▸ What the exercise asks: Using the data below, copy out all lines with the word "Coenzyme".

▸ Collected data entries:
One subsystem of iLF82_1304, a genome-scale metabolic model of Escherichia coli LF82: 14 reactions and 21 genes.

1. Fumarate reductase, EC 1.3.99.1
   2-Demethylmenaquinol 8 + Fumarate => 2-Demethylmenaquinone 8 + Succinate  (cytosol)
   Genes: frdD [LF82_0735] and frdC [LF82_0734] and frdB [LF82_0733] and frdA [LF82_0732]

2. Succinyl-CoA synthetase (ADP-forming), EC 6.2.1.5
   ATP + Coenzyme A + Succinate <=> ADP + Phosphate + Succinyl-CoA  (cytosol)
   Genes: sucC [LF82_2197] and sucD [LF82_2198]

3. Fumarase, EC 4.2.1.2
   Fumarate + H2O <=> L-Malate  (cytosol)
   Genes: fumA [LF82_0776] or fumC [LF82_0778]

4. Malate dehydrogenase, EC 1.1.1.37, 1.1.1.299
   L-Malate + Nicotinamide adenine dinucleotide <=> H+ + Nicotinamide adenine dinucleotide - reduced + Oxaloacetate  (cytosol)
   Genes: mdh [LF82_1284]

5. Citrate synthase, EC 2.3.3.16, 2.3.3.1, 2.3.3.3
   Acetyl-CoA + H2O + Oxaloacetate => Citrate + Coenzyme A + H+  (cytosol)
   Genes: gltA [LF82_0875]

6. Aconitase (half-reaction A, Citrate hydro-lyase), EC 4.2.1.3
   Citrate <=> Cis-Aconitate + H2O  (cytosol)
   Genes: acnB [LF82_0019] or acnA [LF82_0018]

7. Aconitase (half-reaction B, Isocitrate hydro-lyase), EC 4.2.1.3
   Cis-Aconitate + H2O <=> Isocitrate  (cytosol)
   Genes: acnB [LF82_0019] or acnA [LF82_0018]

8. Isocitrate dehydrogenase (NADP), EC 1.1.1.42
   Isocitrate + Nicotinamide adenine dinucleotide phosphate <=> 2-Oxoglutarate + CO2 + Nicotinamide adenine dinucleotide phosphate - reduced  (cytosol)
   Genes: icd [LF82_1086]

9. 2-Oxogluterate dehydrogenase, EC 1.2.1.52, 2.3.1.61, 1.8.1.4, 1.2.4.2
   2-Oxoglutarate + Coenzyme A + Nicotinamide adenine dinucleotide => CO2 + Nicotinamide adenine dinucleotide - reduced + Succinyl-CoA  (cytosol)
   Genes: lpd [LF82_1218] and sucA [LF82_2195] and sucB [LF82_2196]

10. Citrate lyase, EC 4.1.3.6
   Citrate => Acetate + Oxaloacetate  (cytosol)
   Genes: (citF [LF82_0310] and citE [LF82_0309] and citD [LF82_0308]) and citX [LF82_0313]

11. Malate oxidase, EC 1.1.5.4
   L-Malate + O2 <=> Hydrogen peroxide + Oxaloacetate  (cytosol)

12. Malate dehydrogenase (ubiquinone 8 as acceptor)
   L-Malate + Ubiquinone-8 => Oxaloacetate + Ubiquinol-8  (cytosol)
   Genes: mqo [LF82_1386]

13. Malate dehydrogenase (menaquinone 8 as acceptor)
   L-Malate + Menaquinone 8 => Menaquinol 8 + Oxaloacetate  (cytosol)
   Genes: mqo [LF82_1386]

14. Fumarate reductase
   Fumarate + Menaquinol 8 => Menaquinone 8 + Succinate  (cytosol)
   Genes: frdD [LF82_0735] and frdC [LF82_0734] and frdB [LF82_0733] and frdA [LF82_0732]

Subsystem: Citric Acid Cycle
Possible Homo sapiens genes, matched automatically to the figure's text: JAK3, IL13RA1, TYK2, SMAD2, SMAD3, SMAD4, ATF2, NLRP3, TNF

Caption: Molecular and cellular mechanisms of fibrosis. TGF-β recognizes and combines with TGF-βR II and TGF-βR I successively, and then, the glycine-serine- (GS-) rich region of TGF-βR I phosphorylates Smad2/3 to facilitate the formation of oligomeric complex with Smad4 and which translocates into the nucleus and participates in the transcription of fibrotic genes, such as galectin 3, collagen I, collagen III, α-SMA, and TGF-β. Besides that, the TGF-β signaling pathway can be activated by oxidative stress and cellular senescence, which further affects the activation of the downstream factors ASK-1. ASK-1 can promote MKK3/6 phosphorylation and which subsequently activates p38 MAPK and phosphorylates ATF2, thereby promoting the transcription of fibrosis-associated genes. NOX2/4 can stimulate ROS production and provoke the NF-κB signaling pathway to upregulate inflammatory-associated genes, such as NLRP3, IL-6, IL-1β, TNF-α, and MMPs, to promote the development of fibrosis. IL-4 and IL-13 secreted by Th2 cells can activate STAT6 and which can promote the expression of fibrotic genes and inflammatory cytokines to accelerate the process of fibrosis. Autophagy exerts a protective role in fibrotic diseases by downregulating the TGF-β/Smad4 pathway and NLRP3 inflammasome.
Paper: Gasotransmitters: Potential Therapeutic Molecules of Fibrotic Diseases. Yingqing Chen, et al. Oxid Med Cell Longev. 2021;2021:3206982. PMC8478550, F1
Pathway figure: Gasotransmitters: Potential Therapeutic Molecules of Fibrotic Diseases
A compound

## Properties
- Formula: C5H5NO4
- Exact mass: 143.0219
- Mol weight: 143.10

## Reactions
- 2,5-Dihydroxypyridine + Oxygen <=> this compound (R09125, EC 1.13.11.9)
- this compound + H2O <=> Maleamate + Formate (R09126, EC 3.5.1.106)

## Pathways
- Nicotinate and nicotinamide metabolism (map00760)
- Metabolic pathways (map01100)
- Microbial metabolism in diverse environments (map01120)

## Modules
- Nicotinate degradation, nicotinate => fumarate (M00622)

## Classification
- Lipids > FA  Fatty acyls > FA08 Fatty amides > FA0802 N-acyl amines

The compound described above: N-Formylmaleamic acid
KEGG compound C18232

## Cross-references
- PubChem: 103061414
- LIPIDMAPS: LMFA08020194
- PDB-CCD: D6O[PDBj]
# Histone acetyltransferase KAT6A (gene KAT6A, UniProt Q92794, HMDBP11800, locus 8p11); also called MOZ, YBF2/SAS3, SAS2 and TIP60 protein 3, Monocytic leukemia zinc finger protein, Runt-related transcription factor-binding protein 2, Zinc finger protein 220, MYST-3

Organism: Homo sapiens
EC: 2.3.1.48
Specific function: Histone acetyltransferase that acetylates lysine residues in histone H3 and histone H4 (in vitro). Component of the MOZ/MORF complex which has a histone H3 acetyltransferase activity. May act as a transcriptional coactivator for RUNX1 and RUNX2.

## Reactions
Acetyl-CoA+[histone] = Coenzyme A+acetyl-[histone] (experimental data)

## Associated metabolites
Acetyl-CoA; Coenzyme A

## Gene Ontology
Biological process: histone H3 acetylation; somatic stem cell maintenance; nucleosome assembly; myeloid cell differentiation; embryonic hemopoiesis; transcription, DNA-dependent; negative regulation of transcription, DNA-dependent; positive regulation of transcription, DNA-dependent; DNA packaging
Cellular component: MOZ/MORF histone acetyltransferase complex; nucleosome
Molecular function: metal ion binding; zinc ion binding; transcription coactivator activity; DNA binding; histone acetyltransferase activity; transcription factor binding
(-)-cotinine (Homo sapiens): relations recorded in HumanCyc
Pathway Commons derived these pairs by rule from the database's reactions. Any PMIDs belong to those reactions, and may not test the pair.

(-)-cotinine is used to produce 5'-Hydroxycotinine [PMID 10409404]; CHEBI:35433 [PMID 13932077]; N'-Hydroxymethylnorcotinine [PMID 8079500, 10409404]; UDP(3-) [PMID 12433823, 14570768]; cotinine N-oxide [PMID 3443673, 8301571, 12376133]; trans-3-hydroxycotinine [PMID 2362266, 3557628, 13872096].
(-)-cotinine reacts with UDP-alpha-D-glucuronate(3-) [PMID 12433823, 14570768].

---

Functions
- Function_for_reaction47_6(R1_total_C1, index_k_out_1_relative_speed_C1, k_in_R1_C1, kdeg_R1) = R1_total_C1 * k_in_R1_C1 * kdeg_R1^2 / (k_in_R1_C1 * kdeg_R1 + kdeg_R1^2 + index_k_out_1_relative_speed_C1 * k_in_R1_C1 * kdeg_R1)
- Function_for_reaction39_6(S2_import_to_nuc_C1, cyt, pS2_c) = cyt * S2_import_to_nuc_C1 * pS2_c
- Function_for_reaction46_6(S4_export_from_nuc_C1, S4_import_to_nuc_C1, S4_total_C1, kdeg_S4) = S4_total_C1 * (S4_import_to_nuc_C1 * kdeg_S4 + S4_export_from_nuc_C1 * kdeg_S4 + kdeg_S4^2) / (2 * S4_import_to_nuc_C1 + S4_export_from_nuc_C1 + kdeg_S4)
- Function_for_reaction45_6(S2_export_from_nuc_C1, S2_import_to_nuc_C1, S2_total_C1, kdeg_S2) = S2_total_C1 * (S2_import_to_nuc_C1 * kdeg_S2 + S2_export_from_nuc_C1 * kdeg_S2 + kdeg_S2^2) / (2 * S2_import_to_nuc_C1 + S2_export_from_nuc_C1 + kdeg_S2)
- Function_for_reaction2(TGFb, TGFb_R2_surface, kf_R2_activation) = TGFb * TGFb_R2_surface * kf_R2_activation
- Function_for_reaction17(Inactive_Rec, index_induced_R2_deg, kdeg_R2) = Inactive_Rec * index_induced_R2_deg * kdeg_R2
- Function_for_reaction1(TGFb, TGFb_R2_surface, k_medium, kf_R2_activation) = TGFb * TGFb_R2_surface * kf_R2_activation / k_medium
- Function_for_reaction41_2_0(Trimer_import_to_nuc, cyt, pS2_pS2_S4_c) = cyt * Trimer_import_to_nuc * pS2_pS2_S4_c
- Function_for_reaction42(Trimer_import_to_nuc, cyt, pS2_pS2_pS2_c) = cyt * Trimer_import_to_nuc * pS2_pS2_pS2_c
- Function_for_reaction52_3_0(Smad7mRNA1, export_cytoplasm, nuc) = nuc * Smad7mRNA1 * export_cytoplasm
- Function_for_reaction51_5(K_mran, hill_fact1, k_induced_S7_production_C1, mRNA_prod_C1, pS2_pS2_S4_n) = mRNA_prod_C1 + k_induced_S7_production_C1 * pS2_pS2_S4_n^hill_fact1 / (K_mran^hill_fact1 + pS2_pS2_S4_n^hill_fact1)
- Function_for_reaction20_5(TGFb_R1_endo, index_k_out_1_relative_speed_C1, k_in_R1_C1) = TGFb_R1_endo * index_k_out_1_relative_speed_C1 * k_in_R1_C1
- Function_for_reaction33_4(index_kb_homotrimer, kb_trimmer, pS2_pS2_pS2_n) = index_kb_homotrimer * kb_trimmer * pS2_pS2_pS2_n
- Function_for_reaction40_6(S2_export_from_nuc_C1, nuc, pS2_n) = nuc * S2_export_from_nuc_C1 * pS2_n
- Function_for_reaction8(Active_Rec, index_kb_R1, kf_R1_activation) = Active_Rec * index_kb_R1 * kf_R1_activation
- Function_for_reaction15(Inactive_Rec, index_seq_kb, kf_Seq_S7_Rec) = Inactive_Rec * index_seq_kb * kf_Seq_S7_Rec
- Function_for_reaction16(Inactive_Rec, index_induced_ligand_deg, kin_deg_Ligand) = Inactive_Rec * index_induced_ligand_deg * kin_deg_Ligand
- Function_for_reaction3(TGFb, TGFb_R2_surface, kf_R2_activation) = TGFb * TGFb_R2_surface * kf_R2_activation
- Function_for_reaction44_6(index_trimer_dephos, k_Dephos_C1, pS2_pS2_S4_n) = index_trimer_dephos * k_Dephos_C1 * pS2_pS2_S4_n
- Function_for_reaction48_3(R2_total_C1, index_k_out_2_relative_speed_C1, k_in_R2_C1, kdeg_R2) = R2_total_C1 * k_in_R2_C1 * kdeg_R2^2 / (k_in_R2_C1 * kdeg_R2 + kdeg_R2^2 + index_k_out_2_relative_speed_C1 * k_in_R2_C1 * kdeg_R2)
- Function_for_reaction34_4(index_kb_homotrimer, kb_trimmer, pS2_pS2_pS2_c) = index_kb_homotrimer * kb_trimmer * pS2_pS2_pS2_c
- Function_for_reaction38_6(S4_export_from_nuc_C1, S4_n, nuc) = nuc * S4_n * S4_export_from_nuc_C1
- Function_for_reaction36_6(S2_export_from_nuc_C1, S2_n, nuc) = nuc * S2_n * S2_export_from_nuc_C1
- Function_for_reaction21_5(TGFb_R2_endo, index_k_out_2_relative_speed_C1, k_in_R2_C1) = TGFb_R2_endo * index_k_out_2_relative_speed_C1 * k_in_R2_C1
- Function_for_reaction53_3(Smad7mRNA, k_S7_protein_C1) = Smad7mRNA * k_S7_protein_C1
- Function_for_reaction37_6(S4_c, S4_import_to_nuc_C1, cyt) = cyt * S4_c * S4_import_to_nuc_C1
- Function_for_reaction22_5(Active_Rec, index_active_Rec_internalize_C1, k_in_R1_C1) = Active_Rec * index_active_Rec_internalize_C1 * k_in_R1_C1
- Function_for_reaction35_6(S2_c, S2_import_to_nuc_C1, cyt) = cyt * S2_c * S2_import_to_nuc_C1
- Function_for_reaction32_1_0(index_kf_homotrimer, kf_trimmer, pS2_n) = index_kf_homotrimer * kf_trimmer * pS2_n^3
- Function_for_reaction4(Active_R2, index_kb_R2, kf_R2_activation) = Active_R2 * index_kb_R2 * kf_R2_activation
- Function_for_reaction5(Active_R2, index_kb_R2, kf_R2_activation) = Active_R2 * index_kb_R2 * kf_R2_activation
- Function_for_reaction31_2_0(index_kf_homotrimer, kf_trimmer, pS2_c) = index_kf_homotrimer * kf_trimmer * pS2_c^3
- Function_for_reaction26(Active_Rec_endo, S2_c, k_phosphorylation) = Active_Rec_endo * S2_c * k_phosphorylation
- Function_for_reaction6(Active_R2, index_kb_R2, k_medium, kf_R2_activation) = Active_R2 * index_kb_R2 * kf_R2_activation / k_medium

▸ Exercise output:
   ATP + Coenzyme A + Succinate <=> ADP + Phosphate + Succinyl-CoA  (cytosol)
   Acetyl-CoA + H2O + Oxaloacetate => Citrate + Coenzyme A + H+  (cytosol)
   2-Oxoglutarate + Coenzyme A + Nicotinamide adenine dinucleotide => CO2 + Nicotinamide adenine dinucleotide - reduced + Succinyl-CoA  (cytosol)
Acetyl-CoA+[histone] = Coenzyme A+acetyl-[histone] (experimental data)
Acetyl-CoA; Coenzyme A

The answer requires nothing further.